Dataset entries
  Nicotinate => Nicotinate D-ribonucleotide. Nicotinate D-ribonucleotide + Diphosphate + ADP + Orthophosphate <=> Nicotinate + 5-Phospho-alpha-D-ribose 1-diphosphate + ATP + H2O + H+ (R01724, EC 6.3.4.21). Catalysed by nicotinate phosphoribosyltransferase: pncB (ACN9MK_13600).
  Cob(I)alamin => Cobamide coenzyme. ATP + Cob(I)alamin <=> Triphosphate + Cobamide coenzyme (R01492, EC 2.5.1.17). Catalysed by cob(I)alamin adenosyltransferase: cobO.
  Pyridoxine <=> Pyridoxine phosphate. ATP + Pyridoxine <=> ADP + Pyridoxine phosphate (R01909, EC 2.7.1.35). Catalysed by pyridoxine kinase: pdxY.
  L-Cysteine => [Enzyme]-S-sulfanylcysteine. [Enzyme]-cysteine + L-Cysteine <=> [Enzyme]-S-sulfanylcysteine + L-Alanine (R07460, EC 2.8.1.7). Catalysed by cysteine desulfurase: ACN9MK_07500.
  Reduced FMN => Dimethylbenzimidazole. Reduced FMN + Oxygen <=> Dimethylbenzimidazole + D-Erythrose 4-phosphate + H2O (R09083, EC 1.13.11.79). Catalysed by 5,6-dimethylbenzimidazole synthase: bluB (ACN9MK_06640).

Other genes on the map:
  folK (ACN9MK_05305): 2-amino-4-hydroxy-6-hydroxymethyldihydropteridine diphosphokinase [K00950; EC 2.7.6.3]

Modules complete in this genome:
  Adenine ribonucleotide biosynthesis, IMP => ADP,ATP (M00049)
  Coenzyme A biosynthesis, pantothenate => CoA (M00120)
  Biotin biosynthesis, pimeloyl-ACP/CoA => biotin (M00123)
  Lipoic acid biosynthesis, plants and bacteria, octanoyl-ACP => dihydrolipoyl-E2/H (M00881)
SRR9220105.asm1 (Gibbons-Lab/2021_microbiome_course_data): ATP-driven transport
Organism: an organism or community that the file does not name
13 reactions and 17 genes.
The model file names no subsystems; reactions are grouped by the subsystem or pathway that their identifiers have in BiGG, VMH, KEGG or MetaCyc.

1. L-arginine transport via ABC system, EC 3.6.3.21
   L-Arginine [extracellular space] + ATP [cytosol] + H2O [cytosol] => ADP [cytosol] + L-Arginine [cytosol] + H+ [cytosol] + Phosphate [cytosol]
   Genes: k141_278_224 or k141_278_225 or k141_401_309 or k141_5_297 or (k141_5_296 and k141_5_297) or (k141_278_225 and k141_5_295 and k141_5_297)

2. L-asparagine transport via ABC system
   L-Asparagine [extracellular space] + ATP [cytosol] + H2O [cytosol] => ADP [cytosol] + L-Asparagine [cytosol] + H+ [cytosol] + Phosphate [cytosol]
   Genes: k141_278_224 or k141_278_225 or k141_401_309 or k141_5_297

3. Glycine transport via ABC system
   ATP [cytosol] + Glycine [extracellular space] + H2O [cytosol] => ADP [cytosol] + Glycine [cytosol] + H+ [cytosol] + Phosphate [cytosol]
   Genes: k141_278_224 or k141_278_225 or k141_401_309 or k141_5_297

4. L-lysine transport via ABC system, EC 3.6.3.21
   ATP [cytosol] + H2O [cytosol] + L-Lysine [extracellular space] => ADP [cytosol] + H+ [cytosol] + L-Lysine [cytosol] + Phosphate [cytosol]
   Genes: k141_278_224 or k141_278_225 or k141_401_309 or k141_5_297

5. NAabc
   ATP [cytosol] + H2O [cytosol] + Sodium [extracellular space] => ADP [cytosol] + H+ [cytosol] + Sodium [cytosol] + Phosphate [cytosol]
   Genes: k141_5_312

6. NO3abc
   ATP [cytosol] + H2O [cytosol] + Nitrate [extracellular space] => ADP [cytosol] + H+ [cytosol] + Nitrate [cytosol] + Phosphate [cytosol]
   Genes: k141_401_309 or k141_77_127

7. PHEabc
   ATP [cytosol] + H2O [cytosol] + L-Phenylalanine [extracellular space] => ADP [cytosol] + H+ [cytosol] + L-Phenylalanine [cytosol] + Phosphate [cytosol]
   Genes: k141_278_224 or k141_278_225 or k141_401_309 or k141_5_297

8. PPATabc
   ATP [cytosol] + H2O [cytosol] + Phosphonate [extracellular space] => ADP [cytosol] + H+ [cytosol] + Phosphate [cytosol] + Phosphonate [cytosol]
   Genes: k141_276_187 or k141_276_188

9. Raffinose transport via ABC system (import)
   ATP [cytosol] + H2O [cytosol] + Raffinose [extracellular space] => ADP [cytosol] + H+ [cytosol] + Phosphate [cytosol] + Raffinose [cytosol]
   Genes: k141_276_251 and k141_276_252 and k141_276_253

10. L-serine transport via ABC system
   ATP [cytosol] + H2O [cytosol] + L-Serine [extracellular space] => ADP [cytosol] + H+ [cytosol] + Phosphate [cytosol] + L-Serine [cytosol]
   Genes: k141_278_224 or k141_278_225 or k141_401_309 or k141_5_297

11. L-threonine transport via ABC system
   ATP [cytosol] + H2O [cytosol] + L-Threonine [extracellular space] => ADP [cytosol] + H+ [cytosol] + Phosphate [cytosol] + L-Threonine [cytosol]
   Genes: k141_278_224 or k141_278_225 or k141_401_309 or k141_5_297 or (k141_56_64 and k141_56_65 and k141_56_66 and k141_56_67)

12. TRPabc
   ATP [cytosol] + H2O [cytosol] + L-Tryptophan [extracellular space] => ADP [cytosol] + H+ [cytosol] + Phosphate [cytosol] + L-Tryptophan [cytosol]
   Genes: k141_278_224 or k141_278_225 or k141_401_309 or k141_5_297

13. TYRabc
   ATP [cytosol] + H2O [cytosol] + L-Tyrosine [extracellular space] => ADP [cytosol] + H+ [cytosol] + Phosphate [cytosol] + L-Tyrosine [cytosol]
   Genes: k141_278_224 or k141_278_225 or k141_401_309 or k141_5_297
Transport in an organism or community that the file does not name
Subsystem of SRR9275272.asm1 (Gibbons-Lab/2021_microbiome_course_data), a genome-scale metabolic model of an organism or community that the file does not name. It holds 153 reactions and 79 genes.
The model file names no subsystems; reactions are grouped by the subsystem or pathway that their identifiers have in BiGG, VMH, KEGG or MetaCyc.

- 2-Phosphoglycolate [extracellular space] + H+ [extracellular space] ⇌ 2-Phosphoglycolate [cytosol] + H+ [cytosol]. 2 Phosphoglycolate transport inout via proton symport, no gene assigned. MetaNetX MNXR94822.
- 3 AMP [extracellular space] + H+ [extracellular space] → 3 AMP [cytosol] + H+ [cytosol]. 3  AMP transport inout via proton symport, no gene assigned. MetaNetX MNXR94856.
- 3 CMP [extracellular space] + H+ [extracellular space] → 3 CMP [cytosol] + H+ [cytosol]. 3  CMP transport in via proton symport, no gene assigned. MetaNetX MNXR94860.
- 3 methylbutanoic acid [cytosol] + H+ [cytosol] ⇌ 3 methylbutanoic acid [extracellular space] + H+ [extracellular space]. 3 methylbutanoic acid transport H symport, no gene assigned.
- 3 UMP [extracellular space] + H+ [extracellular space] → 3 UMP [cytosol] + H+ [cytosol]. 3  UMP transport in via proton symport, no gene assigned. MetaNetX MNXR94982.
- 4-Hydroxy-benzyl alcohol [extracellular space] ⇌ 4-Hydroxy-benzyl alcohol [cytosol]. MNXR68734, no gene assigned.
- Trans 4 Hydroxy L proline [extracellular space] ⇌ Trans 4 Hydroxy L proline [cytosol]. Trans-4-Hydroxy-L-proline transport (transport mechanism unknown - evidence from biolog data), no gene assigned.
- Ala-Gln [extracellular space] + ATP [cytosol] + H2O [cytosol] → ADP [cytosol] + Ala-Gln [cytosol] + H+ [cytosol] + Phosphate [cytosol]. Dipeptide transport via ABC system ala-gln, encoded by k141_82_250.
- L-alanylglycine [extracellular space] + ATP [cytosol] + H2O [cytosol] → ADP [cytosol] + L-alanylglycine [cytosol] + H+ [cytosol] + Phosphate [cytosol]. Dipeptide transport via ABC system ala-gly, encoded by k141_82_250.
- Ala-His [extracellular space] + ATP [cytosol] + H2O [cytosol] → ADP [cytosol] + Ala-His [cytosol] + H+ [cytosol] + Phosphate [cytosol]. Dipeptide transport via ABC system ala-his, encoded by k141_82_250.
- Ala-Leu [extracellular space] + ATP [cytosol] + H2O [cytosol] → ADP [cytosol] + Ala-Leu [cytosol] + H+ [cytosol] + Phosphate [cytosol]. Dipeptide transport via ABC system ala-leu, encoded by k141_82_250.
- Ala-L-Thr-L [extracellular space] + ATP [cytosol] + H2O [cytosol] → ADP [cytosol] + Ala-L-Thr-L [cytosol] + H+ [cytosol] + Phosphate [cytosol]. Dipeptide transport via ABC system ala-thr, encoded by k141_82_250.
- L-Alanine [extracellular space] + ATP [cytosol] + H2O [cytosol] → ADP [cytosol] + L-Alanine [cytosol] + H+ [cytosol] + Phosphate [cytosol]. L-alanine transport via ABC system, encoded by k141_20_56 or k141_46_200 or k141_46_215 or k141_52_8. MetaNetX MNXR95703.
- L-Arabinose [extracellular space] + H+ [extracellular space] → L-Arabinose [cytosol] + H+ [cytosol]. L-arabinose transport via proton symport, encoded by k141_80_72 or k141_82_233. MetaNetX MNXR95936.
- L-Asparagine [extracellular space] + H+ [extracellular space] → L-Asparagine [cytosol] + H+ [cytosol]. L asparagine reversible transport via proton symport, encoded by k141_7_13. MetaNetX MNXR96066.
- L-Aspartate [extracellular space] + ATP [cytosol] + H2O [cytosol] → ADP [cytosol] + L-Aspartate [cytosol] + H+ [cytosol] + Phosphate [cytosol]. L-aspartate transport via ABC system (EC 3.6.3.21), encoded by k141_20_56 or k141_46_200 or k141_46_215 or k141_52_6 or k141_80_34. Rhea 29039, 29040; MetaNetX MNXR96103.
- L-Aspartate [extracellular space] + H+ [extracellular space] → L-Aspartate [cytosol] + H+ [cytosol]. L aspartate reversible transport via proton symport, encoded by k141_7_13. MetaNetX MNXR96106.
- ATP [cytosol] + Biotin [extracellular space] + H2O [cytosol] → ADP [cytosol] + Biotin [cytosol] + H+ [cytosol] + Phosphate [cytosol]. Biotin ABC transporter, encoded by k141_6_64 and k141_7_9.
- ATP [cytosol] + Calcium [cytosol] + H2O [cytosol] → ADP [cytosol] + Calcium [extracellular space] + H+ [cytosol] + Phosphate [cytosol]. Calcium efflux  via ABC system (EC 3.6.3.8), encoded by k141_85_189. Rhea 18105, 18106; MetaNetX MNXR96435.
- ATP [cytosol] + Cadmium [cytosol] + H2O [cytosol] → ADP [cytosol] + Cadmium [extracellular space] + H+ [cytosol] + Phosphate [cytosol]. Cadmium transport out via ABC system (EC 3.6.3.3, 3.6.3.46), encoded by k141_54_261 or k141_82_19. Rhea 12132, 12133; MetaNetX MNXR96495.
- ATP [cytosol] + Choline [extracellular space] + H2O [cytosol] → ADP [cytosol] + Choline [cytosol] + H+ [cytosol] + Phosphate [cytosol]. Choline transport via ABC system, encoded by k141_24_29 or (k141_46_114 and k141_75_137). Rhea 38715, 38716; MetaNetX MNXR96691.
- ATP [cytosol] + Choline sulfate [extracellular space] + H2O [cytosol] → ADP [cytosol] + Choline sulfate [cytosol] + H+ [cytosol] + Phosphate [cytosol]. Choline sulfate transport in via ABC system, encoded by k141_24_29. MetaNetX MNXR96706.
- ATP [cytosol] + L-Carnitine [extracellular space] + H2O [cytosol] → ADP [cytosol] + L-Carnitine [cytosol] + H+ [cytosol] + Phosphate [cytosol]. L-carnitine transport via ABC system, encoded by k141_24_29. Rhea 38719, 38720; MetaNetX MNXR96905.
- ATP [cytosol] + L-Cysteine [extracellular space] + H2O [cytosol] → ADP [cytosol] + L-Cysteine [cytosol] + H+ [cytosol] + Phosphate [cytosol]. L-cysteine transport via ABC system (EC 3.6.3.21), encoded by k141_20_56 or k141_46_200 or k141_46_215 or k141_80_34. Rhea 29783, 29784; MetaNetX MNXR97025.
- Chloride [extracellular space] ⇌ Chloride [cytosol]. Major Facilitator(MFS) TCDB:2.A.1.14.6, encoded by k141_52_127. Rhea 29823, 29824; MetaNetX MNXR96797.
- D-Alanine [extracellular space] + H+ [extracellular space] → D-Alanine [cytosol] + H+ [cytosol]. D-alanine transport via proton symport, encoded by k141_61_192. Rhea 28903, 28904; MetaNetX MNXR97135.
- Dodecanoate (n-C12:0) [periplasm] + H+ [periplasm] → Dodecanoate (n-C12:0) [cytosol] + H+ [cytosol]. Dodecanoate transport via proton symport, no gene assigned. MetaNetX MNXR97210.
- Ala L asp L [extracellular space] + ATP [cytosol] + H2O [cytosol] → ADP [cytosol] + Ala L asp L [cytosol] + H+ [cytosol] + Phosphate [cytosol]. Dipeptide transport via ABC system  ala asp, encoded by k141_82_250. Rhea 37263, 37264; MetaNetX MNXR97467.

About this exercise: The lines above, from the first through the one containing "Pyridoxine <=> Pyridoxine", must be restated word for word, with nothing added.

Written answer:
  Nicotinate => Nicotinate D-ribonucleotide. Nicotinate D-ribonucleotide + Diphosphate + ADP + Orthophosphate <=> Nicotinate + 5-Phospho-alpha-D-ribose 1-diphosphate + ATP + H2O + H+ (R01724, EC 6.3.4.21). Catalysed by nicotinate phosphoribosyltransferase: pncB (ACN9MK_13600).
  Cob(I)alamin => Cobamide coenzyme. ATP + Cob(I)alamin <=> Triphosphate + Cobamide coenzyme (R01492, EC 2.5.1.17). Catalysed by cob(I)alamin adenosyltransferase: cobO.
  Pyridoxine <=> Pyridoxine phosphate. ATP + Pyridoxine <=> ADP + Pyridoxine phosphate (R01909, EC 2.7.1.35). Catalysed by pyridoxine kinase: pdxY.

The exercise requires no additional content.